Is every call from 844 a scam?

No. 844 is a valid toll-free prefix used by banks, credit card issuers, airlines, insurance companies, and many legitimate customer-service lines. Our data shows about 74% of complaint-flagged 844 numbers are robocalls, which implies a clear majority of 844 traffic is automated and suspect, but a significant minority of 844 calls are legitimate. The safest posture: treat any unknown 844 call as potentially fraudulent until verified.

What is the 844-509 scam ring?

The 844-509 block comprises 27 documented phone numbers split across 844-509-2XXX (9 numbers) and 844-509-3XXX (18 numbers). Combined, the block has produced 1,303 FTC complaints in 2026 through April 6. The operation uses 86 to 88% robocall pitches targeting debt relief and credit card hardship programs. The rotating activity pattern, where one sub-block goes dark as the other ramps up, suggests a single operation managing both sub-blocks from shared infrastructure.

Why does 844 rank below 888, 866, and 833 for scam volume?

Toll-free complaint volume tracks inventory age and prefix popularity. 888 is the most-abused toll-free prefix because it is the second-oldest (after 800) and has the largest available number pool. 844 was released in 2013, making it the newest of the legacy toll-free codes. Scammers favor established prefixes like 888 and 866 for perceived legitimacy, which concentrates complaint volume there. 844 still produces substantial scam traffic but less than older peers.

Can 844 numbers be spoofed?

Yes. STIR/SHAKEN deployment on toll-free numbers has improved but is not universal. A scammer can still cause a fraudulent call to display any 844 number on a victim's caller ID, including numbers belonging to legitimate businesses. This is why the callback-to-official-number rule applies: if you missed a call from 844 and are unsure, look up the company's contact line on their official website rather than calling back the displayed number.

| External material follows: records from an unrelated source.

A KEGG organism pathway
Organism: Salicibibacter kimchii (Prokaryotes > Bacteria > Bacilli > Salicibibacter)

[Reaction sequence 1]
Step 1: L-Aspartate => 4-Phospho-L-aspartate. ATP + L-Aspartate <=> ADP + 4-Phospho-L-aspartate (R00480, EC 2.7.2.4). Catalysed by aspartate kinase: DT065_03010, DT065_05300.
Step 2: 4-Phospho-L-aspartate => L-Aspartate 4-semialdehyde. L-Aspartate 4-semialdehyde + Orthophosphate + NADP+ <=> 4-Phospho-L-aspartate + NADPH + H+ (R02291, EC 1.2.1.11). Catalysed by aspartate-semialdehyde dehydrogenase: asd (DT065_03015).
Step 3: L-Aspartate 4-semialdehyde <=> L-Homoserine. L-Homoserine + NAD+ <=> L-Aspartate 4-semialdehyde + NADH + H+ (R01773, EC 1.1.1.3). Catalysed by homoserine dehydrogenase: DT065_02155, DT065_08985. Alternatively: L-Homoserine + NADP+ <=> L-Aspartate 4-semialdehyde + NADPH + H+ (R01775, EC 1.1.1.3). Catalysed by homoserine dehydrogenase: DT065_02155, DT065_08985.
Step 4: L-Homoserine => O-Phospho-L-homoserine. ATP + L-Homoserine <=> ADP + O-Phospho-L-homoserine (R01771, EC 2.7.1.39). Catalysed by homoserine kinase: DT065_08975.
Step 5: O-Phospho-L-homoserine => L-Threonine. O-Phospho-L-homoserine + H2O <=> L-Threonine + Orthophosphate (R01466, EC 4.2.3.1). Catalysed by threonine synthase: DT065_08980.

[Reaction sequence 2]
Step 1: L-Aspartate => 4-Phospho-L-aspartate. Reaction R00480 (DT065_03010, DT065_05300), as in step 1 of reaction sequence 1.
Step 2: 4-Phospho-L-aspartate => L-Aspartate 4-semialdehyde. Reaction R02291 (asd), as in step 2 of reaction sequence 1.
Step 3: L-Aspartate 4-semialdehyde => L-2,4-Diaminobutanoate. L-Glutamate + L-Aspartate 4-semialdehyde <=> 2-Oxoglutarate + L-2,4-Diaminobutanoate (R06977, EC 2.6.1.76). Catalysed by diaminobutyrate-2-oxoglutarate transaminase: ectB (DT065_17685).
Step 4: L-2,4-Diaminobutanoate => N(gamma)-Acetyldiaminobutyrate. L-2,4-Diaminobutanoate + Acetyl-CoA <=> N(gamma)-Acetyldiaminobutyrate + CoA (R06978, EC 2.3.1.178). Catalysed by L-2,4-diaminobutyric acid acetyltransferase: ectA (DT065_17690).
Step 5: N(gamma)-Acetyldiaminobutyrate => Ectoine. N(gamma)-Acetyldiaminobutyrate <=> H2O + Ectoine (R06979, EC 4.2.1.108). Catalysed by L-ectoine synthase: DT065_17680.

[Reaction sequence 3]
Step 1: 3-Phospho-D-glycerate <=> 3-Phosphonooxypyruvate. 3-Phospho-D-glycerate + NAD+ <=> 3-Phosphonooxypyruvate + NADH + H+ (R01513, EC 1.1.1.95). Catalysed by D-3-phosphoglycerate dehydrogenase / 2-oxoglutarate reductase: DT065_01695.
Step 2: 3-Phosphonooxypyruvate <=> O-Phospho-L-serine. O-Phospho-L-serine + 2-Oxoglutarate <=> 3-Phosphonooxypyruvate + L-Glutamate (R04173, EC 2.6.1.52). Catalysed by phosphoserine aminotransferase: DT065_18270.
Step 3: O-Phospho-L-serine => L-Serine. O-Phospho-L-serine + H2O <=> L-Serine + Orthophosphate (R00582, EC 3.1.3.3). Catalysed by phosphoserine phosphatase: DT065_02240.

[Reaction sequence 4]
Step 1: Choline => Betaine aldehyde. Choline + Acceptor <=> Betaine aldehyde + Reduced acceptor (R01025, EC 1.1.99.1). Catalysed by choline dehydrogenase: betA (DT065_15080).
Step 2: Betaine aldehyde => Betaine. Betaine aldehyde + NAD+ + H2O <=> Betaine + NADH + 2 H+ (R02565, EC 1.2.1.8). Catalysed by betaine-aldehyde dehydrogenase: DT065_06115, betB (DT065_15075). Alternatively: Betaine aldehyde + NADP+ + H2O <=> Betaine + NADPH + 2 H+ (R02566, EC 1.2.1.8). Catalysed by betaine-aldehyde dehydrogenase: DT065_06115, betB.

[Reaction sequence 5]
Step 1: Glycine + Lipoylprotein <=> [Protein]-S8-aminomethyldihydrolipoyllysine + CO2 (R03425, EC 1.4.4.2). Catalysed by glycine cleavage system P protein (glycine dehydrogenase) subunit 1: DT065_01185; glycine cleavage system P protein (glycine dehydrogenase) subunit 2: DT065_01190.
Step 2: [Protein]-S8-aminomethyldihydrolipoyllysine + Tetrahydrofolate <=> Dihydrolipoylprotein + 5,10-Methylenetetrahydrofolate + Ammonia (R04125, EC 2.1.2.10). Catalysed by glycine cleavage system T protein (aminomethyltransferase): gcvT (DT065_01180).
Step 3: Dihydrolipoylprotein => Lipoylprotein. Dihydrolipoylprotein + NAD+ <=> Lipoylprotein + NADH + H+ (R03815, EC 1.8.1.4). Catalysed by dihydrolipoyl dehydrogenase: lpdA (DT065_01450), lpdA (DT065_05455), DT065_14140.
Step 4: From the substrate of step 2: Glycine + Tetrahydrofolate => Ammonia + 5,10-Methylenetetrahydrofolate. Glycine + Tetrahydrofolate + NAD+ <=> 5,10-Methylenetetrahydrofolate + Ammonia + CO2 + NADH + H+ (R01221, EC 1.4.1.27). Catalysed by glycine cleavage system P protein (glycine dehydrogenase) subunit 1: DT065_01185; glycine cleavage system P protein (glycine dehydrogenase) subunit 2: DT065_01190; dihydrolipoyl dehydrogenase: lpdA, DT065_14140; glycine cleavage system T protein (aminomethyltransferase): gcvT; glycine cleavage system H protein: gcvH (DT065_09195).

[Reaction sequence 6]
Step 1: Betaine => N,N-Dimethylglycine. Reaction R13016. No gene of this genome is placed on this step.
Step 2: N,N-Dimethylglycine => Sarcosine. Reaction R01564 or R01565 or R13028. No gene of this genome is placed on this step.
Step 3: Sarcosine => Glycine. Sarcosine + H2O + Oxygen <=> Glycine + Formaldehyde + Hydrogen peroxide (R00610, EC 1.5.3.1). Catalysed by sarcosine oxidase: DT065_07385.
Step 4: Glycine <=> L-Serine. 5,10-Methylenetetrahydrofolate + Glycine + H2O <=> Tetrahydrofolate + L-Serine (R00945, EC 2.1.2.1). Catalysed by glycine hydroxymethyltransferase: DT065_10395.
Step 5: L-Serine => Pyruvate. L-Serine <=> Pyruvate + Ammonia (R00220, EC 4.3.1.19). Catalysed by threonine dehydratase: DT065_02085, DT065_12200.

[Further reactions]
- Ectoine => N(alpha)-Acetyl-L-2,4-diaminobutyrate. Ectoine + H2O <=> N(alpha)-Acetyl-L-2,4-diaminobutyrate (R09800, EC 3.5.4.44). Catalysed by ectoine hydrolase: DT065_02165, DT065_13450.
- Ectoine => 5-Hydroxyectoine. Ectoine + 2-Oxoglutarate + Oxygen <=> 5-Hydroxyectoine + Succinate + CO2 (R08050, EC 1.14.11.55). Catalysed by ectoine hydroxylase: thpD (DT065_11560).
- 5-Hydroxyectoine <=> (2S,3S)-2-Acetamido-3-hydroxy-4-aminobutyrate. 5-Hydroxyectoine + H2O <=> (2S,3S)-2-Acetamido-3-hydroxy-4-aminobutyrate (R13638, EC 3.5.4.44). Catalysed by ectoine hydrolase: DT065_02165, DT065_13450.
- L-Threonine <=> Glycine. L-Threonine <=> Glycine + Acetaldehyde (R00751, EC 4.1.2.48). Catalysed by threonine aldolase: DT065_17145.
- Glycine <=> L-Allothreonine. L-Allothreonine <=> Glycine + Acetaldehyde (R06171, EC 4.1.2.48). Catalysed by threonine aldolase: DT065_17145.
- L-Threonine => 2-Oxobutanoate. L-Threonine <=> 2-Oxobutanoate + Ammonia (R00996, EC 4.3.1.19). Catalysed by threonine dehydratase: DT065_02085, DT065_12200.
- D-Serine <=> Pyruvate. D-Serine <=> Pyruvate + Ammonia (R00221, EC 4.3.1.18). Catalysed by D-serine dehydratase: DT065_02580, DT065_07335.
- L-Serine => L-Tryptophan. L-Serine + Indoleglycerol phosphate <=> L-Tryptophan + D-Glyceraldehyde 3-phosphate + H2O (R02722, EC 4.2.1.20). Catalysed by tryptophan synthase alpha chain: DT065_01915; tryptophan synthase beta chain: trpB (DT065_01910).
- D-Glycerate <=> Hydroxypyruvate. D-Glycerate + NAD+ <=> Hydroxypyruvate + NADH + H+ (R01388, EC 1.1.1.81). Catalysed by glyoxylate/hydroxypyruvate/2-ketogluconate reductase: DT065_06750.
- D-Glycerate <=> Hydroxypyruvate. D-Glycerate + NADP+ <=> Hydroxypyruvate + NADPH + H+ (R01392, EC 1.1.1.79, 1.1.1.81). Catalysed by glyoxylate/hydroxypyruvate/2-ketogluconate reductase: DT065_06750.
- D-Glycerate => 2-Phospho-D-glycerate. D-Glycerate + ATP <=> 2-Phospho-D-glycerate + ADP (R08572, EC 2.7.1.165). Catalysed by glycerate 2-kinase: DT065_14045, DT065_17210.
- 2-Phospho-D-glycerate <=> 3-Phospho-D-glycerate (R01518, EC 5.4.2.11, 5.4.2.12). Catalysed by 2,3-bisphosphoglycerate-independent phosphoglycerate mutase: DT065_09670; 2,3-bisphosphoglycerate-dependent phosphoglycerate mutase: DT065_17000.

[Compounds on the map]
CO2; Ammonia; Pyruvate; Glycine; Glyoxylate; L-Aspartate; L-Serine; L-Tryptophan; L-Cysteine; Tetrahydrofolate; 2-Oxobutanoate; Choline; 5,10-Methylenetetrahydrofolate; Hydroxypyruvate; L-Threonine; 3-Phospho-D-glycerate; Sarcosine; D-Glycerate; L-Homoserine; Creatine; 5-Aminolevulinate; L-Aspartate 4-semialdehyde; Methylglyoxal; Betaine aldehyde; Guanidinoacetate; 2-Phospho-D-glycerate; Betaine; D-Serine; 1,3-Diaminopropane; O-Phospho-L-serine; N,N-Dimethylglycine; O-Phospho-L-homoserine; [Protein]-S8-aminomethyldihydrolipoyllysine; Aminoacetone; Lipoylprotein; L-Cystathionine; Phosphatidylserine; Dihydrolipoylprotein; 4-Phospho-L-aspartate; (R)-1-Aminopropan-2-ol; 3-Phosphonooxypyruvate; L-2,4-Diaminobutanoate; L-2-Amino-3-oxobutanoic acid; L-Allothreonine; Ectoine; N(gamma)-Acetyldiaminobutyrate; 5-Hydroxyectoine; N(alpha)-Acetyl-L-2,4-diaminobutyrate

Name of this pathway: Glycine, serine and threonine metabolism - Salicibibacter kimchii
KEGG pathway rue00260
Class: Metabolism > Amino acid metabolism

Serine is derived from 3-phospho-D-glycerate, an intermediate of glycolysis, and glycine is derived from serine. Threonine is an essential amino acid, which animals cannot synthesize. In bacteria and plants, threonine is derived from aspartate.

[Modules complete in this genome]
- Serine biosynthesis, glycerate-3P => serine (M00020)
- Ectoine biosynthesis, aspartate => ectoine (M00033)
- Threonine biosynthesis, aspartate => homoserine => threonine (M00018)
- Betaine biosynthesis, choline => betaine (M00555)
- Glycine cleavage system (M00621)

[Related pathways]
- Glycolysis / Gluconeogenesis; Citrate cycle (TCA cycle); Purine metabolism; Alanine, aspartate and glutamate metabolism; Cysteine and methionine metabolism; Valine, leucine and isoleucine biosynthesis; Lysine biosynthesis; Arginine and proline metabolism; Cyanoamino acid metabolism; D-Amino acid metabolism; Glycerophospholipid metabolism; Pyruvate metabolism; Glyoxylate and dicarboxylate metabolism; Propanoate metabolism; Methane metabolism; Porphyrin metabolism; Sulfur metabolism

What should I do if I already gave my info to an 844 caller?

If you provided your name, address, or phone number: expect increased scam call volume and enroll in identity monitoring. If you provided a Social Security number or banking information: contact your bank, freeze your credit at all three bureaus (Equifax, Experian, TransUnion), and file a complaint with the FTC at IdentityTheft.gov. If you sent money or gift cards: contact your card issuer or wire provider immediately to attempt a reversal and file a police report.

Is the 844-515 ring going to stay active?

Based on historical toll-free ring patterns, small intensive blocks like 844-515-1XXX (only 7 numbers, 507 complaints) typically operate for 4 to 8 weeks before moving to a new prefix. The ring's 85% robocall rate and recent Apr 14 activity suggest it is in the peak of its current campaign. Expect the 844-515 block to migrate to a new 844 sub-prefix within two to four weeks.